Return the data that follows, keeping every word and mark unchanged.

◆ Supplied records:
--- START ---

AT5G20500, OZF1, AT1G33470, AT1G20220, AT1G11100, CID11, AT5G18370, CPK18, AT5G35756, AT2G28780, AT5G47610, RAB1C, AT4G09500, AT1G35537, AT5G58000, AT3G09735, WVD2, AT1G33265, AT3G57157, AT1G44770, AT5G38370, AT1G26665, AT1G55535, AT3G60580, NIP4;2,
AT1G24095, AT1G26740, PP2AA3, AT1G50190, AT2G21300, AT3G09360, AT1G02410, AT1G01320, LUL3, AT4G19880, AT2G19260, AT1G53600, RBP31, IDD11, AT5G59670, AT3G62370, BGLU28, AT1G53163, RABA5d, AT5G23700, AT2G30060, AT1G04778, PG1, AP1, IDL4,
PD1, AT1G60180, SAM-2, AT5G13810, AT4G13505, AT1G76840, AT5G31804, LCR44, TBL31, AT4G35150, AT5G51280, AT2G18100, AT2G34357, AT2G12470, PHR2, AT2G21160, ABCA8, AT5G56730, AT5G49000, TBL32, AT2G16860, AT5G34780, AT3G46616, AT5G42850, AT5G45540,
VPS60.1, MYB117, AT3G42200, sks4, IAA18, MYB96, RANGAP2, AT3G49840, AT4G19110, AT1G26690, AT2G16520, MLP34, GT-1, TYRDC, AT5G35995, AT2G17340, ARI12, MOR1, ARI4, AT4G07720, AT5G27750, AT4G02110, IAR1, AT1G04680, AT5G11090,
AT2G35733, SLK1, AT2G40130, AT5G43822, CASP5, ARF10, AT3G11385, AT1G53120, WIP2, AT2G05150, RAP2.7, AT5G35740, AT2G17043, AT3G28980, AT5G33398, AT4G13650, AT3G44820, AT1G48120, FDM4, HB24, ATHAL3B, AT4G16460, AT3G17110, ICL, AT1G80000,
AT3G59310, OASA2, AT2G40200, AT4G22940, AT4G08540, AT1G08220, STY17, HA2, WRKY71, AT5G25475, AT5G14560, AT3G45760, AT5G01015, AT2G07811, PAR2, AT3G45530, AT5G25600, AT5G10420, AT1G10588, SOG1, AT2G36500, RL2, AT1G45160, RPL21C, MES12
TCTE1
Homo sapiens, miEAA, NPInter mature

microRNAs (4):
- hsa-miR-3167
- hsa-miR-6504-5p
- hsa-miR-876-3p
- hsa-miR-3064-5p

--- END ---

◆ Your response:
AT5G20500, OZF1, AT1G33470, AT1G20220, AT1G11100, CID11, AT5G18370, CPK18, AT5G35756, AT2G28780, AT5G47610, RAB1C, AT4G09500, AT1G35537, AT5G58000, AT3G09735, WVD2, AT1G33265, AT3G57157, AT1G44770, AT5G38370, AT1G26665, AT1G55535, AT3G60580, NIP4;2,
AT1G24095, AT1G26740, PP2AA3, AT1G50190, AT2G21300, AT3G09360, AT1G02410, AT1G01320, LUL3, AT4G19880, AT2G19260, AT1G53600, RBP31, IDD11, AT5G59670, AT3G62370, BGLU28, AT1G53163, RABA5d, AT5G23700, AT2G30060, AT1G04778, PG1, AP1, IDL4,
PD1, AT1G60180, SAM-2, AT5G13810, AT4G13505, AT1G76840, AT5G31804, LCR44, TBL31, AT4G35150, AT5G51280, AT2G18100, AT2G34357, AT2G12470, PHR2, AT2G21160, ABCA8, AT5G56730, AT5G49000, TBL32, AT2G16860, AT5G34780, AT3G46616, AT5G42850, AT5G45540,
VPS60.1, MYB117, AT3G42200, sks4, IAA18, MYB96, RANGAP2, AT3G49840, AT4G19110, AT1G26690, AT2G16520, MLP34, GT-1, TYRDC, AT5G35995, AT2G17340, ARI12, MOR1, ARI4, AT4G07720, AT5G27750, AT4G02110, IAR1, AT1G04680, AT5G11090,
AT2G35733, SLK1, AT2G40130, AT5G43822, CASP5, ARF10, AT3G11385, AT1G53120, WIP2, AT2G05150, RAP2.7, AT5G35740, AT2G17043, AT3G28980, AT5G33398, AT4G13650, AT3G44820, AT1G48120, FDM4, HB24, ATHAL3B, AT4G16460, AT3G17110, ICL, AT1G80000,
AT3G59310, OASA2, AT2G40200, AT4G22940, AT4G08540, AT1G08220, STY17, HA2, WRKY71, AT5G25475, AT5G14560, AT3G45760, AT5G01015, AT2G07811, PAR2, AT3G45530, AT5G25600, AT5G10420, AT1G10588, SOG1, AT2G36500, RL2, AT1G45160, RPL21C, MES12
TCTE1
Homo sapiens, miEAA, NPInter mature

microRNAs (4):
- hsa-miR-3167
- hsa-miR-6504-5p
- hsa-miR-876-3p
- hsa-miR-3064-5p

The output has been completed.